What these trends mean for a shopping center insurance policy is that there are numerous things that could be thrown into the consideration hat. However, three factors tend to top the insurance priority list. 

1. Tenants

Naturally, the first thing any broker looks at is who exactly is in the shopping center—the tenants. Furthermore, what type of risk do these tenants run? 

For example, a high-hazard gun store is going to run many different risks than a smoothie shop because of the potential for theft and vandalism. Or, with injuries from slips and falls as one of the most reported claims, a restaurant with a hefty parking lot is going to have more associated risk than a small vendor selling skincare products. 

A great broker will delve into the nitty-gritty of a tenant’s setup and business structure to size up appropriate risk. After all, writing a shopping center policy requires a customized approach, and examining the specific tenants is the first thing on any broker’s to-do list. 

2. Climate

Many people fail to think about weather patterns when it comes to the retail industry.

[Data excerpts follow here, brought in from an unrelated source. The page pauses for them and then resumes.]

Generated by homology with MetaCyc database (JunGeng/Microbiota-D3): Ac/N-end rule pathway
Organism: Methanobrevibacter smithii ATCC 35061
6 reactions and 1 gene.

1. methionine aminopeptidase, EC 3.4.11.18
   L-methionyl-L-valyl-Protein + H2O => L-methionine + (2S)-2-ammonio-3-methylbutanoyl  (system)
   Genes: map [WP_004035905.1]

2. methionine aminopeptidase, EC 3.4.11.18
   L-methionyl-L-threonyl-Protein + H2O => L-methionine + (2S,3R)-2-ammonio-3-hydroxybutanoyl  (system)
   Genes: map [WP_004035905.1]

3. methionine aminopeptidase, EC 3.4.11.18
   L-methionyl-L-seryl-Protein + H2O => L-methionine + N-terminal-L-Serine  (system)
   Genes: map [WP_004035905.1]

4. methionine aminopeptidase, EC 3.4.11.18
   L-methionyl-glycyl-Protein + H2O => L-methionine + N-terminal-glycine  (system)
   Genes: map [WP_004035905.1]

5. methionine aminopeptidase, EC 3.4.11.18
   L-methionyl-L-cysteinyl-Protein + H2O => L-methionine + (2R)-2-ammonio-3-sulfanylpropanoyl  (system)
   Genes: map [WP_004035905.1]

6. methionine aminopeptidase, EC 3.4.11.18
   L-methionyl-L-alanyl-Protein + H2O => L-methionine + N-terminal-L-alanine  (system)
   Genes: map [WP_004035905.1]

Yet, it’s one of the biggest influencers in terms of defining a solid shopping center policy. Keep in mind that each region has its own unique weather patterns, which present multiple risks at different times in the year. So, this factor can be complicated. Working with a knowledgeable broker is your best bet.

Referring back to the aforementioned restaurant, extreme winter ice could easily make that parking lot a high-risk zone. Wind damage is another common risk that retailers face. With windstorms causing over $1 billion in damages per year in the U.S., address that particular risk is a must for any seasoned broker. 

3. Regions

It’s safe to say that not all neighborhoods are created equal. Just as each city or region has its own vibe, they each have their own demographics, too. This is the type of data that will impact a shopping center policy. 

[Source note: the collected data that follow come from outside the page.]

One subsystem of EMBL GEMs Alcaligenes faecalis ZD02, a genome-scale metabolic model of Alcaligenes faecalis ZD02: 19 reactions and 26 genes.
The model file names no subsystems; reactions are grouped by the subsystem or pathway that their identifiers have in BiGG, VMH, KEGG or MetaCyc.

reaction | equation | compartment | EC | gene rule | PMID
3-deoxy-D-arabino-heptulosonate 7-phosphate synthetase | D-Erythrose 4-phosphate + H2O + Phosphoenolpyruvate -> 2-Dehydro-3-deoxy-D-arabino-heptonate 7-phosphate + Phosphate | cytosol | 2.5.1.54 | WP_042481915.1 | -
3-dehydroquinate synthase | 2-Dehydro-3-deoxy-D-arabino-heptonate 7-phosphate -> 3-Dehydroquinate + Phosphate | cytosol | 4.2.3.4 | aroB | -
3-dehydroquinate dehydratase, irreversible | 3-Dehydroquinate -> 3-Dehydroshikimate + H2O | cytosol | 4.2.1.10 | aroQ or UZ73_RS00570 | -
Shikimate dehydrogenase | 3-Dehydroshikimate + H+ + NADPH <-> NADP+ + Shikimate | cytosol | 1.1.1.282 | aroE | -
Shikimate kinase | ATP + Shikimate -> ADP + H+ + Shikimate 5-phosphate | cytosol | 2.7.1.71 | UZ73_RS11325 | -
3-phosphoshikimate 1-carboxyvinyltransferase | Phosphoenolpyruvate + Shikimate 5-phosphate <-> 5-O-(1-Carboxyvinyl)-3-phosphoshikimate + Phosphate | cytosol | 2.5.1.19 | aroA or UZ73_RS02390 | -
Chorismate synthase | 5-O-(1-Carboxyvinyl)-3-phosphoshikimate -> Chorismate + Phosphate | cytosol | 4.2.3.5 | aroC | -
Anthranilate synthase | Chorismate + L-Glutamine -> Anthranilate + L-Glutamate + H+ + Pyruvate | cytosol | 4.1.3.27 | UZ73_RS09270 and trpE | -
Anthranilate phosphoribosyltransferase | Anthranilate + 5-Phospho-alpha-D-ribose 1-diphosphate -> Diphosphate + N-(5-Phospho-D-ribosyl)anthranilate | cytosol | 2.4.2.18 | trpD | -
Phosphoribosylanthranilate isomerase (irreversible) | N-(5-Phospho-D-ribosyl)anthranilate -> 1-(2-Carboxyphenylamino)-1-deoxy-D-ribulose 5-phosphate | cytosol | 5.3.1.24 | UZ73_RS00995 | -
Indole-3-glycerol-phosphate synthase | 1-(2-Carboxyphenylamino)-1-deoxy-D-ribulose 5-phosphate + H+ -> C'-(3-Indolyl)-glycerol 3-phosphate + CO2 + H2O | cytosol | 4.1.1.48 | trpC | -
Tryptophan synthase (indoleglycerol phosphate) | C'-(3-Indolyl)-glycerol 3-phosphate + L-Serine -> Glyceraldehyde 3-phosphate + H2O + L-Tryptophan | cytosol | 4.2.1.20 | trpB and trpA | -
Tryptophan synthase (indoleglycerol phosphate) | C'-(3-Indolyl)-glycerol 3-phosphate -> Glyceraldehyde 3-phosphate + Indole | cytosol | 4.2.1.20 | trpA | -
Tryptophan synthase (indole) | Indole + L-Serine -> H2O + L-Tryptophan | cytosol | 4.2.1.20 | trpB | -
Phenylalanine transaminase | 2-Oxoglutarate + L-Phenylalanine <-> L-Glutamate + Phenylpyruvate | cytosol | 2.6.1.9 | UZ73_RS11505 or UZ73_RS10920 or UZ73_RS11635 or pdxR or pdxR or UZ73_RS04320 or UZ73_RS10465 or UZ73_RS09020 or UZ73_RS14985 or UZ73_RS16955 | -
Tyrosine transaminase | 2-Oxoglutarate + L-Tyrosine <-> 3-(4-Hydroxyphenyl)pyruvate + L-Glutamate | cytosol | 2.6.1.1, 2.6.1.5, 2.6.1.57 | UZ73_RS11505 or UZ73_RS10920 or pdxR or pdxR or UZ73_RS04320 or UZ73_RS10465 or UZ73_RS14985 or UZ73_RS16955 | -
Chorismate mutase | Chorismate -> Prephenate | cytosol | 5.4.99.5 | pheA | -
Prephenate dehydrogenase | NAD+ + Prephenate -> 3-(4-Hydroxyphenyl)pyruvate + CO2 + NADH | cytosol | 1.3.1.12 | UZ73_RS02390 | -
Prephenate dehydratase | H+ + Prephenate -> CO2 + H2O + Phenylpyruvate | cytosol | 4.2.1.91 | pheA | -

Genes: trpD, UZ73_RS09270, trpE, pheA, aroC, WP_042481915.1, aroB, aroQ, UZ73_RS00570, trpC, UZ73_RS11505, UZ73_RS10920, UZ73_RS11635, pdxR, UZ73_RS04320, UZ73_RS10465, UZ73_RS09020, UZ73_RS14985, UZ73_RS16955, UZ73_RS02390, UZ73_RS00995, aroA, aroE, UZ73_RS11325, trpB, trpA

Subsystem: Tyrosine, Tryptophan, and Phenylalanine Metabolism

Consider that more claims are reported in economically depressed areas than in any other. To take it a step further, these are the areas pegged as at-risk regions. Of course, many of these regions are also considered high-crime areas as well. It’s no surprise then that information specific to a region would impact coverage so intensely. 

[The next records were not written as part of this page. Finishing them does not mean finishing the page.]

Genes: Flavobacterium_sp._A33_bc77__testmultiplegenomes.RAST.CDS.785, Flavobacterium_sp._A33_bc77__testmultiplegenomes.RAST.CDS.3633, Flavobacterium_sp._A33_bc77__testmultiplegenomes.RAST.CDS.1743, Flavobacterium_sp._A33_bc77__testmultiplegenomes.RAST.CDS.2970, Flavobacterium_sp._A33_bc77__testmultiplegenomes.RAST.CDS.1260, Flavobacterium_sp._A33_bc77__testmultiplegenomes.RAST.CDS.1261, Flavobacterium_sp._A33_bc77__testmultiplegenomes.RAST.CDS.1641, Flavobacterium_sp._A33_bc77__testmultiplegenomes.RAST.CDS.3582, Flavobacterium_sp._A33_bc77__testmultiplegenomes.RAST.CDS.2205, Flavobacterium_sp._A33_bc77__testmultiplegenomes.RAST.CDS.1354, Flavobacterium_sp._A33_bc77__testmultiplegenomes.RAST.CDS.1471, Flavobacterium_sp._A33_bc77__testmultiplegenomes.RAST.CDS.2234, Flavobacterium_sp._A33_bc77__testmultiplegenomes.RAST.CDS.1391, Flavobacterium_sp._A33_bc77__testmultiplegenomes.RAST.CDS.2259, Flavobacterium_sp._A33_bc77__testmultiplegenomes.RAST.CDS.2495, Flavobacterium_sp._A33_bc77__testmultiplegenomes.RAST.CDS.489, Flavobacterium_sp._A33_bc77__testmultiplegenomes.RAST.CDS.3625, Flavobacterium_sp._A33_bc77__testmultiplegenomes.RAST.CDS.490, Flavobacterium_sp._A33_bc77__testmultiplegenomes.RAST.CDS.3180, Flavobacterium_sp._A33_bc77__testmultiplegenomes.RAST.CDS.3472, Flavobacterium_sp._A33_bc77__testmultiplegenomes.RAST.CDS.2647, Flavobacterium_sp._A33_bc77__testmultiplegenomes.RAST.CDS.3077, Flavobacterium_sp._A33_bc77__testmultiplegenomes.RAST.CDS.2198, Flavobacterium_sp._A33_bc77__testmultiplegenomes.RAST.CDS.2196, Flavobacterium_sp._A33_bc77__testmultiplegenomes.RAST.CDS.2249, Flavobacterium_sp._A33_bc77__testmultiplegenomes.RAST.CDS.641, Flavobacterium_sp._A33_bc77__testmultiplegenomes.RAST.CDS.3391, Flavobacterium_sp._A33_bc77__testmultiplegenomes.RAST.CDS.2473, Flavobacterium_sp._A33_bc77__testmultiplegenomes.RAST.CDS.3418, Flavobacterium_sp._A33_bc77__testmultiplegenomes.RAST.CDS.3024, Flavobacterium_sp._A33_bc77__testmultiplegenomes.RAST.CDS.3843, Flavobacterium_sp._A33_bc77__testmultiplegenomes.RAST.CDS.2994
2702.499 (emmamglass/bacterialvaginosis_interactions): Metabolism of xenobiotics by cytochrome P450
Organism: Gardnerella vaginalis
20 reactions and 2 genes.
The model file names no subsystems; reactions are grouped by the subsystem or pathway that their identifiers have in BiGG, VMH, KEGG or MetaCyc.

reaction | equation | compartment | EC | gene rule | PMID
Trichloroethanol:NAD+ oxidoreductase | Chloral hydrate + NADH + H+ <-> Trichloroethanol + H2O + NAD | cytosol | 1.1.1.1 | gvg:HMPREF0421_20841 | -
glutathione-S-transferase | GSH + 2,3-Epoxyaflatoxin B1 <-> Aflatoxin B1exo-8,9-epoxide-GSH | cytosol | 2.5.1.18 | abs:AZOBR_p1130155 | -
1,1-Dichloroethylene-Epoxide:Glutathione S-(Chloroepoxyethyl)Transferase [2-(S-Glutathionyl)Acetyl-Chloride-Forming] | 2,2-Dichlorooxirane + GSH <-> 2-(S-Glutathionyl)acetyl chloride + H+ + Cl- | cytosol | 2.5.1.18 | abs:AZOBR_p1130155 | -
Trichloroethene:Glutathione S-(1,2-Dichlorovinyl)Transferase | TCE + GSH <-> DCVG + H+ + Cl- | cytosol | 2.5.1.18 | abs:AZOBR_p1130155 | -
2-(S-Glutathionyl)Acetyl-Chloride:Glutathione 2-(S-Glutathionyl)Acetyltransferase | GSH + 2-(S-Glutathionyl)acetyl chloride <-> 2-(S-Glutathionyl)acetyl glutathione + H+ + Cl- | cytosol | 2.5.1.18 | abs:AZOBR_p1130155 | -
Chloroacetyl-Chloride:Glutathione S-Chloroacetyltransferase | Chloroacetyl chloride + GSH <-> S-(2-Chloroacetyl)glutathione + H+ + Cl- | cytosol | 2.5.1.18 | abs:AZOBR_p1130155 | -
1-Nitro-5-Hydroxy-6-Glutathionyl-5,6-Dihydronaphthalene Glutathione-Lyase (Epoxide-Forming) | 1-Nitronaphthalene-5,6-oxide + GSH <-> 1-Nitro-5-hydroxy-6-glutathionyl-5,6-dihydronaphthalene | cytosol | 2.5.1.18 | abs:AZOBR_p1130155 | -
1-Nitro-7-Hydroxy-8-Glutathionyl-7,8-Dihydronaphthalene Glutathione-Lyase (Epoxide-Forming) | 1-Nitronaphthalene-7,8-oxide + GSH <-> 1-Nitro-7-hydroxy-8-glutathionyl-7,8-dihydronaphthalene | cytosol | 2.5.1.18 | abs:AZOBR_p1130155 | -
2,3-Dihydro-2-S-Glutathionyl-3-Hydroxy Bromobenzene Glutathione-Lyase (Epoxide-Forming) | Bromobenzene-2,3-oxide + GSH <-> 2,3-Dihydro-2-S-glutathionyl-3-hydroxy bromobenzene | cytosol | 2.5.1.18 | abs:AZOBR_p1130155 | -
7,8-dihydro-7-hydroxy-8-S-glutathionyl-benzo[a]pyrene hydrolase | Benzo[a]pyrene-cis-7,8-dihydrodiol + GSH <-> 7,8-Dihydro-7-hydroxy-8-S-glutathionyl-benzo[a]pyrene + H2O | cytosol | 2.5.1.18 | abs:AZOBR_p1130155 | -
(1S)-Hydroxy-(2S)-Glutathionyl-1,2-Dihydronaphthalene Glutathione-Lyase (Epoxide-Forming) | (1S,2R)-Naphthalene epoxide + GSH <-> (1S)-Hydroxy-(2S)-glutathionyl-1,2-dihydronaphthalene | cytosol | 2.5.1.18 | abs:AZOBR_p1130155 | -
S-(2,2-Dichloro-1-Hydroxy)Ethyl-Glutathione 2,2-Dichloroacetaldehyde-Lyase (Glutathione-Forming) | 2,2-Dichloroacetaldehyde + GSH <-> S-(2,2-Dichloro-1-hydroxy)ethyl glutathione | cytosol | 2.5.1.18 | abs:AZOBR_p1130155 | -
4,5-Dihydro-4-Hydroxy-5-S-Glutathionyl-Benzo[A]Pyrene Glutathione-Lyase (Epoxide-Forming) | Benzo[a]pyrene-4,5-oxide + GSH <-> 4,5-Dihydro-4-hydroxy-5-S-glutathionyl-benzo[a]pyrene | cytosol | 2.5.1.18 | abs:AZOBR_p1130155 | -
2-Bromoacetaldehyde:Glutathione S-(Formylmethyl)Transferase | 2-Bromoacetaldehyde + GSH <-> HBr + S-(Formylmethyl)glutathione + H+ | cytosol | 2.5.1.18 | abs:AZOBR_p1130155 | -
1,2-Dibromoethane:Glutathione Ethylenetransferase | 1,2-Dibromoethane + GSH <-> Glutathione episulfonium ion + H+ + 2 HBr | cytosol | 2.5.1.18 | abs:AZOBR_p1130155 | -
(1R)-Glutathionyl-(2R)-Hydroxy-1,2-Dihydronaphthalene Glutathione-Lyase (Epoxide-Forming) | GSH + (1S,2R)-Naphthalene epoxide <-> (1R)-Glutathionyl-(2R)-hydroxy-1,2-dihydronaphthalene | cytosol | 2.5.1.18 | abs:AZOBR_p1130155 | -
3,4-Dihydro-3-Hydroxy-4-S-Glutathionyl Bromobenzene Glutathione-Lyase (Epoxide-Forming) | Bromobenzene-3,4-oxide + GSH <-> 3,4-Dihydro-3-hydroxy-4-S-glutathionyl bromobenzene | cytosol | 2.5.1.18 | abs:AZOBR_p1130155 | -
1-Nitro-5-Glutathionyl-6-Hydroxy-5,6-Dihydronaphthalene Glutathione-Lyase (Epoxide-Forming) | GSH + 1-Nitronaphthalene-5,6-oxide <-> 1-Nitro-5-glutathionyl-6-hydroxy-5,6-dihydronaphthalene | cytosol | 2.5.1.18 | abs:AZOBR_p1130155 | -
(1R)-Hydroxy-(2R)-Glutathionyl-1,2-Dihydronaphthalene Glutathione-Lyase (Epoxide-Forming) | (1R,2S)-Naphthalene epoxide + GSH <-> (1R)-Hydroxy-(2R)-glutathionyl-1,2-dihydronaphthalene | cytosol | 2.5.1.18 | abs:AZOBR_p1130155 | -
1-Nitro-7-Glutathionyl-8-Hydroxy-7,8-Dihydronaphthalene Glutathione-Lyase (Epoxide-Forming) | GSH + 1-Nitronaphthalene-7,8-oxide <-> 1-Nitro-7-glutathionyl-8-hydroxy-7,8-dihydronaphthalene | cytosol | 2.5.1.18 | abs:AZOBR_p1130155 | -

Genes: gvg:HMPREF0421_20841, abs:AZOBR_p1130155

Although these three factors are the most commonly considered when writing a shopping center policy, there are often many other questions on the table. 

Additional Factors Impacting a Policy

It’s the distinguishable characteristics of a shopping center than most people fall in love with. Shoppers enjoy having an array of eateries from which to choose or having the chance to watch the newest release on the cinema after a shopping spree. Yet, these are additional factors that potentially impact a shopping center policy. 

Having distinguishable characteristics however, often equates to a very diverse tenant base. Which, creates diffusion and a more attractive property for the insurer. For example, the shopping center could be considered a specialty insurance risk when property limits are high. Other factors to be considered include:

  • Outdoor risk exposure
  • High-hazard risk
  • Building structures or spaces without windows
  • Unseparated significant square footage 
  • A cluster of content value

It’s important to keep in mind how liability exposure and crowd control fit into the big picture as well. This is where parking lots, food markets, eateries, bowling alleys, cinemas, and other attractions would require deliberation.

An experienced broker will take the time to consider the main three factors that could impact a shopping center policy—tenants, climate, and region. To cover all the bases, plenty of other variables could be taken into consideration as well. Not only will this offer more financial security but it will help to bolster the retail industry, too. Which, in turn, will call for more adaptation from the retail real estate market as well as the insurance space.